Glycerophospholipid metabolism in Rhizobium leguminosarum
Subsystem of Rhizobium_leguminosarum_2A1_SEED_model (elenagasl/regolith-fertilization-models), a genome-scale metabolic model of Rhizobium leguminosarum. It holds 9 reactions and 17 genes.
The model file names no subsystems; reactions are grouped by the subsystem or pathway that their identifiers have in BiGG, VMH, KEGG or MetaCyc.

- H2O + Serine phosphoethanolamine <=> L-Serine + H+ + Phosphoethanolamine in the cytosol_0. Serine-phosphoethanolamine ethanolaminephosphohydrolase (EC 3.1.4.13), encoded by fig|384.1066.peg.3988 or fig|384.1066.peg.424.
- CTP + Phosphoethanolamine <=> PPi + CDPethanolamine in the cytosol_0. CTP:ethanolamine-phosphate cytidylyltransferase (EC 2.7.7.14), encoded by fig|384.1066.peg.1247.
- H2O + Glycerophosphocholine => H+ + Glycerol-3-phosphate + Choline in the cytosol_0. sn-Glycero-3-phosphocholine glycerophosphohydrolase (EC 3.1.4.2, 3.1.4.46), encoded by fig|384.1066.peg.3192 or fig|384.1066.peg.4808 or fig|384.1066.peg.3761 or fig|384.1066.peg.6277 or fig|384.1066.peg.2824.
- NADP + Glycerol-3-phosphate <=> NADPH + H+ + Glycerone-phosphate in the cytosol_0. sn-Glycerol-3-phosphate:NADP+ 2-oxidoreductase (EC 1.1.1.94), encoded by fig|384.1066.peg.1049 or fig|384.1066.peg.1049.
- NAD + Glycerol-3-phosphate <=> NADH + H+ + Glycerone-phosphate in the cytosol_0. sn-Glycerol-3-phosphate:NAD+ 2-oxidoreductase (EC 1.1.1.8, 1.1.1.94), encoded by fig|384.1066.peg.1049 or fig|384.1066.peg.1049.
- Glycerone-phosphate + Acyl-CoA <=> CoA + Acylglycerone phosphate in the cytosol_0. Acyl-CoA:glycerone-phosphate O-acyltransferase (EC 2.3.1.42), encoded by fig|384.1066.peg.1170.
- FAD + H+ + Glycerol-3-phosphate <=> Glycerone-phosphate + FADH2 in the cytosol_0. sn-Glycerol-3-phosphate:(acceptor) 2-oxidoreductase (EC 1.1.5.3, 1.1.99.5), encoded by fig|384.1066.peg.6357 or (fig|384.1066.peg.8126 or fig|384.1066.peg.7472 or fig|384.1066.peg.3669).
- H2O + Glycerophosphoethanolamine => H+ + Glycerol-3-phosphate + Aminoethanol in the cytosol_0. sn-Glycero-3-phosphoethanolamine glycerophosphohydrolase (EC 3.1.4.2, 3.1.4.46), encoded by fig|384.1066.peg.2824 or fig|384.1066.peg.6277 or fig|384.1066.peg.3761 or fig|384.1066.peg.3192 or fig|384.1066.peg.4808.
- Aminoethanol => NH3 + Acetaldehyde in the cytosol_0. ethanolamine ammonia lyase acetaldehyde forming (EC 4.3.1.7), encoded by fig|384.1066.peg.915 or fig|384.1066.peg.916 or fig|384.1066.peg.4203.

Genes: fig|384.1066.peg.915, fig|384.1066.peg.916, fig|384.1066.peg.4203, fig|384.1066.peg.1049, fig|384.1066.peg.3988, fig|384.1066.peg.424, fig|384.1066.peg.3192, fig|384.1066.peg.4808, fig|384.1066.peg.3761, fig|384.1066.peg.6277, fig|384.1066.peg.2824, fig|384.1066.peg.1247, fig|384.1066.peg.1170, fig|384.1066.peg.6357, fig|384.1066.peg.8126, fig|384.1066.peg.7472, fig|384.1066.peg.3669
━━━━━━━━
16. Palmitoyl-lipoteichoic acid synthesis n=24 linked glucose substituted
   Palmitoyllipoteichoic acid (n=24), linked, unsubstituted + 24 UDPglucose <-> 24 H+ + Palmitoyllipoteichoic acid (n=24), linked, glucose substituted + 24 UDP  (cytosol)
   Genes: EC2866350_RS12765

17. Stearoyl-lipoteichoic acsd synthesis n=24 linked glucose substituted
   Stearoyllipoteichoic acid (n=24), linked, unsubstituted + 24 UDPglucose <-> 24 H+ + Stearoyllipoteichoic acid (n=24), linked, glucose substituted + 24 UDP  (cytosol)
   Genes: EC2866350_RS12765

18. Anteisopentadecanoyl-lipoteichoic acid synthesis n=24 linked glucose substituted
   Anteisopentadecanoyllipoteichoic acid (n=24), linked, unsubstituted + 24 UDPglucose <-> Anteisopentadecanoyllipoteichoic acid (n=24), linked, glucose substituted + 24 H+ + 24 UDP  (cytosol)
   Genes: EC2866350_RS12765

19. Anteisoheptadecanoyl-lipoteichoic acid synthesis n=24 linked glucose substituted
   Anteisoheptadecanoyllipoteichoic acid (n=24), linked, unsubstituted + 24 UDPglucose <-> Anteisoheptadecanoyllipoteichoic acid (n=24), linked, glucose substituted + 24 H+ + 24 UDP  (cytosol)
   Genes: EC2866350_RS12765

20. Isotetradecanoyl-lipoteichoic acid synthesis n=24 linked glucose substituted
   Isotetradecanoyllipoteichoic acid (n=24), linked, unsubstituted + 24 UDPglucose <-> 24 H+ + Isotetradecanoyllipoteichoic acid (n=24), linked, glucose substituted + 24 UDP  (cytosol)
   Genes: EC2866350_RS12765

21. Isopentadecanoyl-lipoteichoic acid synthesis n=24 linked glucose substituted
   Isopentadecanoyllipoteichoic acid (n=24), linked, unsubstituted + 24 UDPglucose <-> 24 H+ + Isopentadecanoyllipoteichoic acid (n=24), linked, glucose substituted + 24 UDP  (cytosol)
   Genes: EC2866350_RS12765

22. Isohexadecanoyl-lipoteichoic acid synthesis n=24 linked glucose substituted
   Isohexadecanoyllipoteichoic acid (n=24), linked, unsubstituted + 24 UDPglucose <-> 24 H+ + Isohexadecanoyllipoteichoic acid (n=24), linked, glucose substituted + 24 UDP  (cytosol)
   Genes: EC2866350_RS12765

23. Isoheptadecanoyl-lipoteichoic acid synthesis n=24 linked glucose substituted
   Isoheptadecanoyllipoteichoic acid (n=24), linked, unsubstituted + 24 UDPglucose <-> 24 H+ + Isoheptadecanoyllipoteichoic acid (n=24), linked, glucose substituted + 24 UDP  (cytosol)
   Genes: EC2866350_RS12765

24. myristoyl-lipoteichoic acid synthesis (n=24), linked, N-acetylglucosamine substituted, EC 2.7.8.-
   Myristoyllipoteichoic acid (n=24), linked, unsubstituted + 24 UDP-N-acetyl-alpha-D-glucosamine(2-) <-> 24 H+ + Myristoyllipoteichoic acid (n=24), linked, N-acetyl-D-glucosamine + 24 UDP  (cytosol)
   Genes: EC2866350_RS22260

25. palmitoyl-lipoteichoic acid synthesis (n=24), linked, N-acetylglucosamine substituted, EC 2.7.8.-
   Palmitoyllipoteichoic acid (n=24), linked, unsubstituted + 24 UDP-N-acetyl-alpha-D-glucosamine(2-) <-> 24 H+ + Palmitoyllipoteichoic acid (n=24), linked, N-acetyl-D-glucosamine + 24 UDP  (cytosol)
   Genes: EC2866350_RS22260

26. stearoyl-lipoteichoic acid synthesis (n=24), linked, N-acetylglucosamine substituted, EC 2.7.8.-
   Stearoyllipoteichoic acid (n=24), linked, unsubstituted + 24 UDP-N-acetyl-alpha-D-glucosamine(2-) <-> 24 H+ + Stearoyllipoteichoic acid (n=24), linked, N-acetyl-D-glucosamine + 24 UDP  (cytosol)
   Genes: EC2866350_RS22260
━━━━━━━━
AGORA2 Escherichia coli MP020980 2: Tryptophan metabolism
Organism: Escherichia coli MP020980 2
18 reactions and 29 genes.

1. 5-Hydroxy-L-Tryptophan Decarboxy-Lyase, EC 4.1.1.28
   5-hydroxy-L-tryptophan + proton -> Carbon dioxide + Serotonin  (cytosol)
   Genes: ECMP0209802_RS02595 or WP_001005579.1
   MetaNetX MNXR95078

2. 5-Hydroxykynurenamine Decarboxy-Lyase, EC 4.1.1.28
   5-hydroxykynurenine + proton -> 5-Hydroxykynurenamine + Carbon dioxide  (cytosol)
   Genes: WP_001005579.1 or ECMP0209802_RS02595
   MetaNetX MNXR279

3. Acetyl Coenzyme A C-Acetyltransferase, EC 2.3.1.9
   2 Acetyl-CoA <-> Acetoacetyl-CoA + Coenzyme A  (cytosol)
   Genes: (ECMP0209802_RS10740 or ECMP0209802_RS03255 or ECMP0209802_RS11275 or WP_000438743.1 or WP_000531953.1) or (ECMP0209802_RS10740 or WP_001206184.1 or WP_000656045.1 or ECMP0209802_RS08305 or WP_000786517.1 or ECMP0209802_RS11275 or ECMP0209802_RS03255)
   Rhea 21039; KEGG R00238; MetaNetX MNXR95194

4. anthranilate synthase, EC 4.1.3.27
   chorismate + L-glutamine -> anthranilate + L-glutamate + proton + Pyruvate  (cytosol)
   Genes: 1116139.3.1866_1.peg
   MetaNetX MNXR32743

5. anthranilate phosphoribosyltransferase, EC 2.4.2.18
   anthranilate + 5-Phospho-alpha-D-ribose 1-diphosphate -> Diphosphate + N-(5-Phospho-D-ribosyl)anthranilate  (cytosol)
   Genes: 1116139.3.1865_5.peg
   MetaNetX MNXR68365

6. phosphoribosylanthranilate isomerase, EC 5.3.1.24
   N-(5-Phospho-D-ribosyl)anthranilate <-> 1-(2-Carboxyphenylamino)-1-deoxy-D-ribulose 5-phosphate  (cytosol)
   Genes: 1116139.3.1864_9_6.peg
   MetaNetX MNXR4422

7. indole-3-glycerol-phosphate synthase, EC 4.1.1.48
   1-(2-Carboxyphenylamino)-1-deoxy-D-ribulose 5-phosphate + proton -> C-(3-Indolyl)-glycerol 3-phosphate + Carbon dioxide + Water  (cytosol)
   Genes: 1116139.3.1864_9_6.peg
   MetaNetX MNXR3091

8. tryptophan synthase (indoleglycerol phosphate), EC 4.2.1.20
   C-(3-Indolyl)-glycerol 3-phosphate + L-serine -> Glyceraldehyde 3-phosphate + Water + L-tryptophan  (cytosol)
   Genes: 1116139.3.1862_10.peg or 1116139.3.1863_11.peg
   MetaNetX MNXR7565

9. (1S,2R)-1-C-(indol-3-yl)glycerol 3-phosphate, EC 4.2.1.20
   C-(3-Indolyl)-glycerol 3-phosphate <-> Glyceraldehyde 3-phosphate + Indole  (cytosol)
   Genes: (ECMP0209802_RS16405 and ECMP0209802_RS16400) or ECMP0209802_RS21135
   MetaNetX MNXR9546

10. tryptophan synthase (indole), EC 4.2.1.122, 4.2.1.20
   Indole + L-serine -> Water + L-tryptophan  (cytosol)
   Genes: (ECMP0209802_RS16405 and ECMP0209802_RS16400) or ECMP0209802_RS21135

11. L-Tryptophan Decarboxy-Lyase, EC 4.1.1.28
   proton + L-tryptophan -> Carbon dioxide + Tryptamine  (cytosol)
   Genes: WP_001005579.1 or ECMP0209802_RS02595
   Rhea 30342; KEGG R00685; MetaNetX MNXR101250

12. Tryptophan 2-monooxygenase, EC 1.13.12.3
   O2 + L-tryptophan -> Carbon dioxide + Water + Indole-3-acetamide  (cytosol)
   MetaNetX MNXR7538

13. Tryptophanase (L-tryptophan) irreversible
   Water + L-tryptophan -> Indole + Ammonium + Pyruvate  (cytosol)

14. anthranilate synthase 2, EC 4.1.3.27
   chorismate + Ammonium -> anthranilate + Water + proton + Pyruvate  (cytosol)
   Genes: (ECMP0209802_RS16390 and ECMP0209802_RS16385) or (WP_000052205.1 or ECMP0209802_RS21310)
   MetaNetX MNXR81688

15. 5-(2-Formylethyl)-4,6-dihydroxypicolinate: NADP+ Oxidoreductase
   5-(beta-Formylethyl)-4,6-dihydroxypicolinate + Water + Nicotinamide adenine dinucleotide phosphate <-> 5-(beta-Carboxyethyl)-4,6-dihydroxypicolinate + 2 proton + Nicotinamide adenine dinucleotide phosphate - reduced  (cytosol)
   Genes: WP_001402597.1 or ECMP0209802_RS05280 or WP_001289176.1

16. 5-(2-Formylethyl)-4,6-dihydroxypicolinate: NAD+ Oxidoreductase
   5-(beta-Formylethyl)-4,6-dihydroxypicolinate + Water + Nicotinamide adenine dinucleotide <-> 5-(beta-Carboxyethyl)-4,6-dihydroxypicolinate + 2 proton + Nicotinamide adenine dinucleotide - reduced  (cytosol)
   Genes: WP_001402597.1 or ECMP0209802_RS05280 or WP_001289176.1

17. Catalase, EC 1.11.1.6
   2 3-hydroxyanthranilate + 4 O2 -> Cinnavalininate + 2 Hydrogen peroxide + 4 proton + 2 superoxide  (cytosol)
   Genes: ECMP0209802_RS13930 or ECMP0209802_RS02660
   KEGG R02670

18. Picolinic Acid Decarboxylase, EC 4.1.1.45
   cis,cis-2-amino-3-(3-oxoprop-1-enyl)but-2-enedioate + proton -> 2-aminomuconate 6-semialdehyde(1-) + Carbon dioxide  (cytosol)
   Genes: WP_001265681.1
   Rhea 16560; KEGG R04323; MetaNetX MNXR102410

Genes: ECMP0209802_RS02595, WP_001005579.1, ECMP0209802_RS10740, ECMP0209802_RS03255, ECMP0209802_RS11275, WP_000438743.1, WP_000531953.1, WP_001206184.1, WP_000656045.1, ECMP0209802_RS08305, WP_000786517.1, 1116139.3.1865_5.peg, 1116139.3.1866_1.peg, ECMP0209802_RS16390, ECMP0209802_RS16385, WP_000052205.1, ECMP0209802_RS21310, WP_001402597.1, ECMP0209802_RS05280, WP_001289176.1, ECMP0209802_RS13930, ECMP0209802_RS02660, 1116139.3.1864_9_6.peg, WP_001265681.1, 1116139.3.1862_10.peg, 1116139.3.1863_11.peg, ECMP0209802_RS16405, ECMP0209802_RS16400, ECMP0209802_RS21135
━━━━━━━━
**WORK INSTRUCTIONS**. Please reproduce exactly the lines in the listing above from the one containing "MetaNetX MNXR68365" through the one containing "C-(3-Indolyl)-glycerol 3-phosphate <->", both included, and nothing more.

**YOUR RESPONSE**.
   MetaNetX MNXR68365

6. phosphoribosylanthranilate isomerase, EC 5.3.1.24
   N-(5-Phospho-D-ribosyl)anthranilate <-> 1-(2-Carboxyphenylamino)-1-deoxy-D-ribulose 5-phosphate  (cytosol)
   Genes: 1116139.3.1864_9_6.peg
   MetaNetX MNXR4422

7. indole-3-glycerol-phosphate synthase, EC 4.1.1.48
   1-(2-Carboxyphenylamino)-1-deoxy-D-ribulose 5-phosphate + proton -> C-(3-Indolyl)-glycerol 3-phosphate + Carbon dioxide + Water  (cytosol)
   Genes: 1116139.3.1864_9_6.peg
   MetaNetX MNXR3091

8. tryptophan synthase (indoleglycerol phosphate), EC 4.2.1.20
   C-(3-Indolyl)-glycerol 3-phosphate + L-serine -> Glyceraldehyde 3-phosphate + Water + L-tryptophan  (cytosol)
   Genes: 1116139.3.1862_10.peg or 1116139.3.1863_11.peg
   MetaNetX MNXR7565

9. (1S,2R)-1-C-(indol-3-yl)glycerol 3-phosphate, EC 4.2.1.20
   C-(3-Indolyl)-glycerol 3-phosphate <-> Glyceraldehyde 3-phosphate + Indole  (cytosol)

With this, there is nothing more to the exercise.